A U.S. State Department spokeswoman, Marie Harf, said the issue of countering the Islamic State has come up in sideline discussions with Iranian officials during ongoing nuclear negotiations involving Iran and six world powers, known as the P5+1 talks.

"ISIL presents a serious threat to Iran as it does to every other state in the region," Harf said, using a common acronym for Islamic State. "It is not a secret that we have had discussions with Iran about the counter-ISIL efforts in Iraq on the margins of our P5+1 talks on the nuclear issue. . . . But we are not and will not coordinate militarily."

The comments from Tehran and Washington highlight how the Sunni militant threat in Iraq and Syria has created a public-relations quandary for two nations that have not had formal diplomatic relations in more than three decades.

In seeking to form an international bloc to fight Islamic State, the White House has publicly ruled out any role for Iran, also a longtime adversary and rival of Saudi Arabia and Israel, two major U.S. regional allies.

Iran was excluded from a global security conference on the threat posed by Islamic State that was held Monday in Paris.

As the Paris talks opened, French fighter jets flew a reconnaissance mission over Iraq. France is alone in publicly offering to join the United States in flying bombing missions against Islamic State targets in Iraq.

The world powers agreed to use "any means necessary" to combat the militant force. Diplomats from 26 nations and several organizations began dividing responsibilities for what Kerry said would be an expanded international military, diplomatic, and law enforcement assault on the group.

He said he wouldn't shut the door to talking to Iran about a common enemy: "We're not coordinating with Iran, but as I said, we're open to have a conversation at some point in time if there's a way to find something constructive."

Shiite Iran is a major supporter of the government of Syrian President Bashar al-Assad, whose forces are also battling the Sunni extremists in Syria.
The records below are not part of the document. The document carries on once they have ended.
ABCB9, ABCC1, ABCC10, ABCC11, ABCC12, ABCC3, ABCC4, ABCC5, ABCC8, ABCD3, ABCD4, ABCE1, ABCF1, ABCF2, ABHD1, ABHD10, ABHD12, ABHD14A, ABHD14A-ACY1, ABHD14B, ABHD16A, ABHD17A, ABHD17B, ABHD17C, ABHD2,
ABHD3, ABHD4, ABHD5, ABHD6, ABHD8, ABI1, ABL2, ABLIM3, ABR, ABTB1, ABTB3, AC002056.2, AC002091.1, AC002128.1, AC002310.4, AC002375.1, AC002384.1, AC002470.1, AC002511.2, AC002550.1, AC003043.1, AC003092.1, AC003666.1, AC003973.1, AC003991.1,
AC004080.1, AC004223.4, AC004233.3, AC004241.4, AC004584.3, AC004754.1, AC004801.3, AC004825.2, AC004839.2, AC004870.4, AC004882.2, AC005009.1, AC005072.1, AC005224.1, AC005261.3, AC005303.1, AC005304.3, AC005323.1, AC005342.1, AC005342.2, AC005344.1, AC005520.5, AC005544.1, AC005580.1, AC005606.2,
AC005722.4, AC005726.1, AC005746.1, AC005746.2, AC005774.2, AC005785.1, AC005828.4, AC005845.1, AC005899.1, AC005901.1, AC005921.2, AC005999.1, AC006013.1, AC006058.3, AC006064.1, AC006111.1, AC006115.1, AC006116.7, AC006148.1, AC006159.2, AC006205.1, AC006237.1, AC006262.3, AC006296.1, AC006357.1,
AC006435.3, AC006441.3, AC006449.1, AC006449.2, AC006450.2, AC006538.3, AC006960.2, AC006974.2, AC007029.1, AC007220.1, AC007228.2, AC007250.1, AC007314.1, AC007342.5, AC007389.5, AC007403.1, AC007405.2, AC007405.3, AC007406.1, AC007423.1, AC007527.1, AC007527.2, AC007557.1, AC007563.2, AC007608.2,
AC007620.3, AC007637.1, AC007638.1, AC007786.3, AC007787.1, AC007795.1, AC007834.1, AC007881.2, AC007950.2, AC007993.2, AC008026.3, AC008125.1, AC008147.1, AC008443.3, AC008456.1, AC008494.3, AC008572.1, AC008592.2, AC008632.1, AC008635.1, AC008667.3, AC008667.4, AC008735.1, AC008736.2, AC008738.2,
AC008742.1, AC008758.2, AC008760.2, AC008763.1, AC008869.1, AC008870.1, AC008875.1, AC008878.3, AC008878.4, AC008895.1, AC008897.2, AC008945.1, AC008992.1, AC009041.1, AC009061.1, AC009097.4, AC009126.1, AC009133.2, AC009145.3, AC009159.2, AC009163.7, AC009269.3, AC009292.2, AC009403.2, AC009486.1,
AC009487.1, AC009487.3, AC009495.3, AC009505.1, AC009509.4, AC009511.2, AC009542.1, AC009560.1, AC009630.3, AC009948.2, AC009961.1, AC010139.1, AC010145.1, AC010163.1, AC010163.2, AC010207.1, AC010266.2, AC010271.2, AC010280.3, AC010320.1, AC010320.3, AC010387.1, AC010445.1, AC010463.2, AC010542.2,
AC010542.5, AC010719.1, AC010761.4, AC010997.2, AC010997.3, AC011120.1, AC011333.1, AC011373.1, AC011396.1, AC011410.1, AC011445.1, AC011456.1, AC011466.3, AC011481.1, AC011483.1, AC011491.3, AC011510.1, AC011595.2, AC011676.4, AC011726.3, AC011773.1, AC011824.1, AC011939.3, AC012038.1, AC012313.7,
AC012313.9, AC012339.1, AC012358.3, AC012464.2, AC012513.1, AC012560.1, AC012574.1, AC012615.4, AC012676.3, AC013394.1, AC013451.2, AC013565.3, AC013644.1, AC013652.2, AC013714.1, AC013799.1, AC015688.6, AC015712.1, AC015722.2, AC015727.1, AC015795.1, AC015802.1, AC015813.4, AC015909.3, AC015912.3,
AC015917.2, AC015936.2, AC016027.1, AC016027.3, AC016168.1, AC016396.2, AC016405.1, AC016700.3, AC016735.1, AC016738.1, AC016813.1, AC016903.1, AC016957.2, AC016999.1, AC017006.1, AC017053.1, AC017083.1, AC018521.7, AC018541.1, AC018552.3, AC018553.1, AC018558.1, AC018607.1, AC018653.3, AC018695.4,
AC018752.1, AC018761.2, AC018761.4, AC018766.1, AC018814.1, AC018878.1, AC018926.2, AC018953.1, AC019131.1, AC019209.1, AC019257.2, AC019349.1, AC020558.1, AC020612.3, AC020656.1, AC020658.2, AC020658.3, AC020658.5, AC020910.5, AC020922.3, AC020978.7, AC020980.1, AC021242.3, AC021491.1, AC021594.2,
AC021739.5, AC022034.3, AC022079.2, AC022113.1, AC022144.1, AC022148.1, AC022182.1, AC022182.2, AC022367.1, AC022447.3, AC022509.3, AC022558.2, AC022903.1, AC022916.1, AC022929.2, AC023034.1, AC023300.1, AC023347.1, AC023509.3, AC023632.5, AC023632.6, AC023790.2, AC023794.5, AC023813.1, AC023983.2,
AC024132.2, AC024575.1, AC024610.2, AC024614.1, AC025038.1, AC025171.5, AC025178.1, AC025262.1, AC025265.2, AC025265.3, AC025284.1, AC025465.4, AC025580.3, AC025627.1, AC025766.1, AC025810.1, AC026333.4, AC026391.1, AC026469.1, AC026583.1, AC026688.2, AC026726.1, AC026741.1, AC026785.2, AC026787.1,
AC026790.1, AC027088.2, AC027287.2, AC027343.1, AC027601.3, AC027682.2, AC027682.3, AC027682.6, AC027688.1, AC027779.1, AC034102.6, AC034102.7, AC034187.1, AC034206.1, AC034223.1, AC034223.2, AC034238.3, AC034245.1, AC036101.1, AC039056.1, AC040169.3, AC044802.2, AC044849.1, AC046195.2, AC048341.2,
AC051619.7, AC053503.4, AC053503.5, AC055736.1, AC055811.3, AC058791.1, AC062032.1, AC064801.1, AC064805.1, AC067750.1, AC067930.1, AC067930.3, AC067960.1, AC067969.2, AC068025.2, AC068295.1, AC068389.1, AC068389.2, AC068473.2, AC068473.5, AC068580.1, AC068724.1, AC068790.4, AC068831.6, AC068898.1,
AC069234.1, AC072062.1, AC073046.1, AC073094.1, AC073283.2, AC073314.1, AC073333.1, AC073389.1, AC073429.2, AC073486.1, AC073578.2, AC073610.2, AC073626.1, AC073655.1, AC073657.1, AC074011.1, AC074050.2, AC074099.1, AC074194.1, AC074212.1, AC076968.1, AC078788.2, AC078846.1, AC078852.2, AC078880.4,
AC079015.1, AC079193.2, AC079305.1, AC079305.3, AC079354.2, AC079384.1, AC079447.1, AC079610.1, AC079790.1, AC079801.1, AC084782.1, AC087164.1, AC087222.1, AC087239.1, AC087280.2, AC087284.1, AC087289.5, AC087439.2, AC087521.1, AC089999.2, AC090115.1, AC090229.1, AC090503.1, AC090517.2, AC090589.2,
AC090607.4, AC090617.2, AC090630.1, AC090791.1, AC090826.2, AC090844.2, AC091045.1, AC091053.2, AC091062.1, AC091133.3, AC091151.1, AC091153.2, AC091163.1, AC091167.5, AC091179.1, AC091180.3, AC091212.1, AC091271.1, AC091544.4, AC091564.2, AC091564.3, AC091588.1, AC091736.1, AC091885.2, AC091932.1,
AC091946.1, AC092132.1, AC092162.2, AC092332.1, AC092422.1, AC092447.8, AC092634.4, AC092675.1, AC092720.1, AC092802.2, AC092807.3, AC092811.1, AC093010.3, AC093072.1, AC093152.1, AC093249.2, AC093277.1, AC093503.1, AC093591.2, AC093620.1, AC093677.2, AC093732.2, AC093799.1, AC093904.1, AC094104.2,
AC094105.1, AC095057.3, AC096559.1, AC096586.2, AC096649.1, AC096920.1, AC097372.1, AC097634.2, AC099329.2, AC099344.2, AC099518.6, AC099550.1, AC099552.3, AC099681.2, AC100778.1, AC100786.2, AC100791.2, AC100801.1, AC100803.3, AC103591.3, AC103724.3, AC103855.3, AC103996.3, AC104002.3, AC104119.1,
AC104123.1, AC104129.1, AC104237.2, AC104237.3, AC104365.2, AC104461.1, AC104532.2, AC104564.3, AC104662.2, AC104664.1, AC104758.4, AC104794.4, AC104985.2, AC105020.6, AC105105.2, AC105219.2, AC105265.4, AC105271.1, AC105389.1, AC105393.2, AC105935.1, AC106028.4, AC106028.5, AC106037.2, AC106729.1,
AC106744.1, AC106799.1, AC106872.9, AC106886.3, AC107373.2, AC107375.1, AC107398.2, AC108142.1, AC108488.1, AC109460.1, AC109464.1, AC110288.1, AC110760.1, AC110769.1, AC110769.2, AC111170.2, AC112176.1, AC112242.1, AC112721.2, AC113133.1, AC113137.1, AC113192.1, AC113355.1, AC113391.1, AC113398.2,
AC113418.1, AC113615.1, AC114271.1, AC114489.1, AC114956.1, AC114956.3, AC116003.3, AC116348.1, AC116366.1, AC117383.1, AC117394.2, AC117945.1, AC118553.1, AC118755.1, AC119424.1, AC120114.2, AC120498.6, AC122688.2, AC122694.1, AC124066.1, AC124067.4, AC124319.1, AC125494.1, AC125603.4, AC125613.1,
AC126696.1, AC126768.1, AC126768.2, AC126773.3, AC126773.6, AC127024.2, AC127459.1, AC127496.4, AC130343.2, AC131211.1, AC131212.1, AC134043.2, AC134349.1, AC134508.1, AC134772.1, AC135012.1, AC135048.2, AC135050.5, AC135050.6, AC135178.2, AC135178.4, AC135782.2, AC136475.3, AC136475.5, AC136475.7,
AC137590.1, AC137630.2, AC137630.4, AC137834.2, AC138512.1, AC138761.4, AC138956.2, AC139100.2, AC139530.3, AC139887.3, AC142472.1, AC145285.6, AC147651.3, AC148477.4, AC217774.2, AC233701.1, AC233992.3, AC241644.3, AC242988.1, AC243312.1, AC243585.2, AC243961.1, AC243965.2, AC243967.3, AC244100.2,
AC244100.4, AC245052.1, AC245164.1, AC245519.1, AC245884.1, AC245884.9, AC246787.2, ACAA1, ACAA2, ACACA, ACACB, ACAD11, ACADS, ACADSB, ACADVL, ACAP1, ACAP2, ACAT1, ACBD4, ACCS, ACD, ACE, ACE2, ACHE, ACIN1,
ACKR1, ACKR2, ACKR5, ACO1, ACOD1, ACOT11, ACOT7, ACOX1, ACOXL, ACP1, ACP2, ACP5, ACP7, ACR, ACRBP, ACRV1, ACSBG1, ACSBG2, ACSF2, ACSL1, ACSL6, ACSM1, ACSM3, ACSS2, ACTB,
ACTBP12, ACTC1, ACTG1P14, ACTG1P15, ACTG1P25, ACTG2, ACTL10, ACTL6A, ACTL9, ACTMAP, ACTN1, ACTN1-DT, ACTN4, ACTR1B, ACTR3, ACTR3C, ACTR8, ACVR1, ACVR1B, ACVR2B, ACVR2B-AS1, ACVRL1, ACYP1, ADA, ADA2,
ADAD2, ADAM10, ADAM15, ADAM28, ADAM30, ADAM32, ADAM33, ADAM5, ADAMTS1, ADAMTS10, ADAMTS16, ADAMTS16-AS1, ADAMTS17, ADAMTS18, ADAMTS2, ADAMTS3, ADAMTS4, ADAMTS5, ADAMTS6, ADAMTS7, ADAMTS7P3, ADAMTS9, ADAMTS9-AS2, ADAMTSL1, ADAMTSL2,
ADAMTSL3, ADAMTSL5, ADAP1, ADAR, ADARB2-AS1, ADAT1, ADAT2, ADCY1, ADCY2, ADCY4, ADCY5, ADCY6-DT, ADCY7, ADCY8, ADCYAP1, ADCYAP1R1, ADD1, ADD3, ADD3-AS1, ADGRA3, ADGRB1, ADGRB2, ADGRB3, ADGRD1, ADGRD2,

The United States, while vowing to "destroy" Islamic State, is backing other rebel factions fighting to oust Assad.

The Obama administration, which has called for Assad to step down, has also ruled out the Syrian government's participation in the coalition against Islamic State.

Iran, like the United States, is heavily invested in the battle against the al-Qaeda breakaway group, which has seized vast stretches of territory in both Iraq and neighboring Syria. But officials of the two longtime adversaries have declined to say publicly that they are fighting on the same side in Iraq. The situation touches on sensitive geopolitical concerns in both capitals and among both nations' chief allies.

Both Tehran and Washington have provided Iraq with military assistance against Islamic State, which views Shiites as apostates.